**Task instructions**: In your answer, repeat each line of the data exactly.

*** Opening of Data excerpts ***

limonene degradation IV (anaerobic) in an organism or community that the file does not name
Subsystem of SRR22360822_bin.19 (ParkinsonLab/Chicken_microbiome), a genome-scale metabolic model of an organism or community that the file does not name. It holds 25 reactions and 1 gene.

- H2O + NADP + 2,5-Dioxopentanoate <=> 2 H+ + NADPH + 2-Oxoglutarate in the cytosol. 2,5-dioxopentanoate:NADP+ 5-oxidoreductase (EC 1.2.1.3, 1.1.1.70), encoded by k141_158115_2946_1681. KEGG R00264; MetaNetX MNXR106443.
- H2O + NAD + Acetaldehyde => 2 H+ + Acetate + NADH in the cytosol. Acetaldehyde:NAD+ oxidoreductase (EC 1.2.1.3, 1.1.1.70), encoded by k141_158115_2946_1681. KEGG R00710; MetaNetX MNXR95749.
- 2 H+ + NADH + beta-Alanine <=> H2O + NAD + 3-Aminopropanal in the cytosol. 3-aminopropanal:NAD+ oxidoreductase (EC 1.2.1.3, 1.1.1.70), encoded by k141_158115_2946_1681. KEGG R00904; MetaNetX MNXR95748.
- H2O + NAD + D-Glyceraldehyde => 2 H+ + NADH + Glycerate in the cytosol. D-Glyceraldehyde:NAD+ oxidoreductase (EC 1.2.1.3, 1.1.1.70), encoded by k141_158115_2946_1681. KEGG R01752; MetaNetX MNXR100310.
- H2O + NADP + 4-Aminobutanal => 2 H+ + NADPH + GABA in the cytosol. 4-Aminobutyraldehyde:NAD+ oxidoreductase (EC 1.2.1.3, 1.1.1.70), encoded by k141_158115_2946_1681. KEGG R01986; MetaNetX MNXR94991.
- H2O + NAD + 4-Aminobutanal => 2 H+ + NADH + GABA in the cytosol. 4-aminobutanal:NAD+ 1-oxidoreductase (EC 1.2.1.3, 1.1.1.70), encoded by k141_158115_2946_1681. KEGG R02549; MetaNetX MNXR95191.
- H2O + NAD + Indoleacetaldehyde <=> 2 H+ + NADH + Indoleacetate in the cytosol. Indole-3-acetaldehyde:NAD+ oxidoreductase (EC 1.2.1.3, 1.1.1.70), encoded by k141_158115_2946_1681. KEGG R02678; MetaNetX MNXR95744.
- H2O + NAD + 2-Propyn-1-al <=> 2 H+ + NADH + Propynoate in the cytosol. 2-Propyn-1-al:NAD+ oxidoreductase (EC 1.2.1.3, 1.1.1.70), encoded by k141_158115_2946_1681. KEGG R02940; MetaNetX MNXR107839.
- 2 H2O + NAD + Glucurone => 3 H+ + NADH + D-Glucarate in the cytosol. D-Glucuronolactone:NAD+ oxidoreductase (EC 1.2.1.3, 1.1.1.70), encoded by k141_158115_2946_1681. KEGG R02957; MetaNetX MNXR95753.
- H2O + NAD + 4-Trimethylammoniobutanal <=> 2 H+ + NADH + gamma-butyrobetaine in the cytosol. 4-Trimethylammoniobutanal:NAD+ 1-oxidoreductase (EC 1.2.1.3, 1.1.1.70), encoded by k141_158115_2946_1681. KEGG R03283; MetaNetX MNXR108074.
- H2O + NAD + Protocatechuatealdehyde <=> 2 H+ + NADH + Homoprotocatechuate in the cytosol. 3,4-Dihydroxyphenylacetaldehyde:NAD+ oxidoreductase (EC 1.2.1.3, 1.1.1.70), encoded by k141_158115_2946_1681. KEGG R03300; MetaNetX MNXR94831.
- H2O + NAD + 3-Oxo-2-methylpropanoate <=> 2 H+ + NADH + Methylmalonate in the cytosol. (S)-Methylmalonate semialdehyde:NAD+ oxidoreductase (EC 1.2.1.3, 1.1.1.70), encoded by k141_158115_2946_1681.
- H2O + NAD + Imidazole acetaldehyde <=> 2 H+ + NADH + 4-Imidazoleacetate in the cytosol. Imidazole acetaldehyde:NAD+ oxidoreductase (EC 1.2.1.3, 1.1.1.70), encoded by k141_158115_2946_1681. KEGG R04065; MetaNetX MNXR95745.
- H2O + NAD + 3alpha,7alpha-Dihydroxy-5beta-cholestan-26-al <=> 2 H+ + NADH + 3alpha,7alpha-Dihydroxy-5beta-cholestanate in the cytosol. 3alpha,7alpha-Dihydroxy-5beta-cholestan-26-al:NAD+ oxidoreductase (EC 1.2.1.3, 1.1.1.70), encoded by k141_158115_2946_1681. KEGG R04506; MetaNetX MNXR108934.
- H2O + NAD + 3,4-Dihydroxymandelaldehyde <=> 2 H+ + NADH + Dihydroxymandelic acid in the cytosol. 3,4-Dihydroxymandelaldehyde:NAD+ oxidoreductase (EC 1.2.1.3, 1.1.1.70), encoded by k141_158115_2946_1681. KEGG R04882; MetaNetX MNXR109188.
- H2O + NAD + 3-Methoxy-4-hydroxyphenylglycolaldehyde <=> 2 H+ + NADH + Vanillylmandelic acid in the cytosol. 3-Methoxy-4-hydroxyphenylglycolaldehyde:NAD+ oxidoreductase (EC 1.2.1.3, 1.1.1.70), encoded by k141_158115_2946_1681. KEGG R04891; MetaNetX MNXR109196.
- H2O + NAD + 5-Hydroxyindoleacetaldehyde <=> 2 H+ + NADH + 5-Hydroxyindoleacetate in the cytosol. 5-Hydroxyindoleacetaldehyde:NAD+ oxidoreductase (EC 1.2.1.3, 1.1.1.70), encoded by k141_158115_2946_1681. KEGG R04903; MetaNetX MNXR109205.
- H2O + NAD + N4-Acetylaminobutanal <=> 2 H+ + NADH + 4-Acetamidobutanoate in the cytosol. N4-Acetylaminobutanal:NAD+ oxidoreductase (EC 1.2.1.3, 1.1.1.70), encoded by k141_158115_2946_1681. KEGG R05050; MetaNetX MNXR101805.
- H2O + NAD + 2-Chloroethanal <=> 2 H+ + NADH + Chloroacetic acid in the cytosol. Chloroacetaldehyde:NAD+ oxidoreductase (EC 1.2.1.3, 1.1.1.70), encoded by k141_158115_2946_1681. KEGG R05286; MetaNetX MNXR109457.
- H2O + NAD + Perillaldehyde <=> 2 H+ + NADH + Perillic acid in the cytosol. Aldehyde:NAD+ oxidoreductase (EC 1.2.1.3, 1.1.1.70), encoded by k141_158115_2946_1681. KEGG R06366; MetaNetX MNXR110183.
- H2O + NAD + octanal <=> 2 H+ + NADH + octanoate in the cytosol. 1-octanal dehydrogenase (NAD+) (EC 1.2.1.3, 1.1.1.70), encoded by k141_158115_2946_1681. MetaNetX MNXR95760.
- H2O + NAD + 1-Octanal <=> 2 H+ + NADH + octanoate in the cytosol. fatty aldehyde dehydrogenase (EC 1.2.1.3, 1.1.1.70), encoded by k141_158115_2946_1681.
- H2O + NADP + Acetaldehyde => 2 H+ + NADPH + Acetate in the cytosol. aldehyde dehydrogenase, putative / antiquitin, putative (EC 1.2.1.3, 1.1.1.70), encoded by k141_158115_2946_1681.
- H2O + NAD + 3-Butyn-1-al <=> 2 H+ + NADH + 3-Butynoate in the cytosol. 3-Butyn-1-al:NAD+ oxidoreductase (EC 1.2.1.3, 1.1.1.70), encoded by k141_158115_2946_1681.
- H2O + NAD + 2-Oxopropanal => 2 H+ + Pyruvate + NADH in the cytosol. ALDEHYDE DEHYDROGENASE (EC 1.2.1.3, 1.1.1.70), encoded by k141_158115_2946_1681.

*** Close of Data excerpts ***

**Task solution**:
limonene degradation IV (anaerobic) in an organism or community that the file does not name
Subsystem of SRR22360822_bin.19 (ParkinsonLab/Chicken_microbiome), a genome-scale metabolic model of an organism or community that the file does not name. It holds 25 reactions and 1 gene.

- H2O + NADP + 2,5-Dioxopentanoate <=> 2 H+ + NADPH + 2-Oxoglutarate in the cytosol. 2,5-dioxopentanoate:NADP+ 5-oxidoreductase (EC 1.2.1.3, 1.1.1.70), encoded by k141_158115_2946_1681. KEGG R00264; MetaNetX MNXR106443.
- H2O + NAD + Acetaldehyde => 2 H+ + Acetate + NADH in the cytosol. Acetaldehyde:NAD+ oxidoreductase (EC 1.2.1.3, 1.1.1.70), encoded by k141_158115_2946_1681. KEGG R00710; MetaNetX MNXR95749.
- 2 H+ + NADH + beta-Alanine <=> H2O + NAD + 3-Aminopropanal in the cytosol. 3-aminopropanal:NAD+ oxidoreductase (EC 1.2.1.3, 1.1.1.70), encoded by k141_158115_2946_1681. KEGG R00904; MetaNetX MNXR95748.
- H2O + NAD + D-Glyceraldehyde => 2 H+ + NADH + Glycerate in the cytosol. D-Glyceraldehyde:NAD+ oxidoreductase (EC 1.2.1.3, 1.1.1.70), encoded by k141_158115_2946_1681. KEGG R01752; MetaNetX MNXR100310.
- H2O + NADP + 4-Aminobutanal => 2 H+ + NADPH + GABA in the cytosol. 4-Aminobutyraldehyde:NAD+ oxidoreductase (EC 1.2.1.3, 1.1.1.70), encoded by k141_158115_2946_1681. KEGG R01986; MetaNetX MNXR94991.
- H2O + NAD + 4-Aminobutanal => 2 H+ + NADH + GABA in the cytosol. 4-aminobutanal:NAD+ 1-oxidoreductase (EC 1.2.1.3, 1.1.1.70), encoded by k141_158115_2946_1681. KEGG R02549; MetaNetX MNXR95191.
- H2O + NAD + Indoleacetaldehyde <=> 2 H+ + NADH + Indoleacetate in the cytosol. Indole-3-acetaldehyde:NAD+ oxidoreductase (EC 1.2.1.3, 1.1.1.70), encoded by k141_158115_2946_1681. KEGG R02678; MetaNetX MNXR95744.
- H2O + NAD + 2-Propyn-1-al <=> 2 H+ + NADH + Propynoate in the cytosol. 2-Propyn-1-al:NAD+ oxidoreductase (EC 1.2.1.3, 1.1.1.70), encoded by k141_158115_2946_1681. KEGG R02940; MetaNetX MNXR107839.
- 2 H2O + NAD + Glucurone => 3 H+ + NADH + D-Glucarate in the cytosol. D-Glucuronolactone:NAD+ oxidoreductase (EC 1.2.1.3, 1.1.1.70), encoded by k141_158115_2946_1681. KEGG R02957; MetaNetX MNXR95753.
- H2O + NAD + 4-Trimethylammoniobutanal <=> 2 H+ + NADH + gamma-butyrobetaine in the cytosol. 4-Trimethylammoniobutanal:NAD+ 1-oxidoreductase (EC 1.2.1.3, 1.1.1.70), encoded by k141_158115_2946_1681. KEGG R03283; MetaNetX MNXR108074.
- H2O + NAD + Protocatechuatealdehyde <=> 2 H+ + NADH + Homoprotocatechuate in the cytosol. 3,4-Dihydroxyphenylacetaldehyde:NAD+ oxidoreductase (EC 1.2.1.3, 1.1.1.70), encoded by k141_158115_2946_1681. KEGG R03300; MetaNetX MNXR94831.
- H2O + NAD + 3-Oxo-2-methylpropanoate <=> 2 H+ + NADH + Methylmalonate in the cytosol. (S)-Methylmalonate semialdehyde:NAD+ oxidoreductase (EC 1.2.1.3, 1.1.1.70), encoded by k141_158115_2946_1681.
- H2O + NAD + Imidazole acetaldehyde <=> 2 H+ + NADH + 4-Imidazoleacetate in the cytosol. Imidazole acetaldehyde:NAD+ oxidoreductase (EC 1.2.1.3, 1.1.1.70), encoded by k141_158115_2946_1681. KEGG R04065; MetaNetX MNXR95745.
- H2O + NAD + 3alpha,7alpha-Dihydroxy-5beta-cholestan-26-al <=> 2 H+ + NADH + 3alpha,7alpha-Dihydroxy-5beta-cholestanate in the cytosol. 3alpha,7alpha-Dihydroxy-5beta-cholestan-26-al:NAD+ oxidoreductase (EC 1.2.1.3, 1.1.1.70), encoded by k141_158115_2946_1681. KEGG R04506; MetaNetX MNXR108934.
- H2O + NAD + 3,4-Dihydroxymandelaldehyde <=> 2 H+ + NADH + Dihydroxymandelic acid in the cytosol. 3,4-Dihydroxymandelaldehyde:NAD+ oxidoreductase (EC 1.2.1.3, 1.1.1.70), encoded by k141_158115_2946_1681. KEGG R04882; MetaNetX MNXR109188.
- H2O + NAD + 3-Methoxy-4-hydroxyphenylglycolaldehyde <=> 2 H+ + NADH + Vanillylmandelic acid in the cytosol. 3-Methoxy-4-hydroxyphenylglycolaldehyde:NAD+ oxidoreductase (EC 1.2.1.3, 1.1.1.70), encoded by k141_158115_2946_1681. KEGG R04891; MetaNetX MNXR109196.
- H2O + NAD + 5-Hydroxyindoleacetaldehyde <=> 2 H+ + NADH + 5-Hydroxyindoleacetate in the cytosol. 5-Hydroxyindoleacetaldehyde:NAD+ oxidoreductase (EC 1.2.1.3, 1.1.1.70), encoded by k141_158115_2946_1681. KEGG R04903; MetaNetX MNXR109205.
- H2O + NAD + N4-Acetylaminobutanal <=> 2 H+ + NADH + 4-Acetamidobutanoate in the cytosol. N4-Acetylaminobutanal:NAD+ oxidoreductase (EC 1.2.1.3, 1.1.1.70), encoded by k141_158115_2946_1681. KEGG R05050; MetaNetX MNXR101805.
- H2O + NAD + 2-Chloroethanal <=> 2 H+ + NADH + Chloroacetic acid in the cytosol. Chloroacetaldehyde:NAD+ oxidoreductase (EC 1.2.1.3, 1.1.1.70), encoded by k141_158115_2946_1681. KEGG R05286; MetaNetX MNXR109457.
- H2O + NAD + Perillaldehyde <=> 2 H+ + NADH + Perillic acid in the cytosol. Aldehyde:NAD+ oxidoreductase (EC 1.2.1.3, 1.1.1.70), encoded by k141_158115_2946_1681. KEGG R06366; MetaNetX MNXR110183.
- H2O + NAD + octanal <=> 2 H+ + NADH + octanoate in the cytosol. 1-octanal dehydrogenase (NAD+) (EC 1.2.1.3, 1.1.1.70), encoded by k141_158115_2946_1681. MetaNetX MNXR95760.
- H2O + NAD + 1-Octanal <=> 2 H+ + NADH + octanoate in the cytosol. fatty aldehyde dehydrogenase (EC 1.2.1.3, 1.1.1.70), encoded by k141_158115_2946_1681.
- H2O + NADP + Acetaldehyde => 2 H+ + NADPH + Acetate in the cytosol. aldehyde dehydrogenase, putative / antiquitin, putative (EC 1.2.1.3, 1.1.1.70), encoded by k141_158115_2946_1681.
- H2O + NAD + 3-Butyn-1-al <=> 2 H+ + NADH + 3-Butynoate in the cytosol. 3-Butyn-1-al:NAD+ oxidoreductase (EC 1.2.1.3, 1.1.1.70), encoded by k141_158115_2946_1681.
- H2O + NAD + 2-Oxopropanal => 2 H+ + Pyruvate + NADH in the cytosol. ALDEHYDE DEHYDROGENASE (EC 1.2.1.3, 1.1.1.70), encoded by k141_158115_2946_1681.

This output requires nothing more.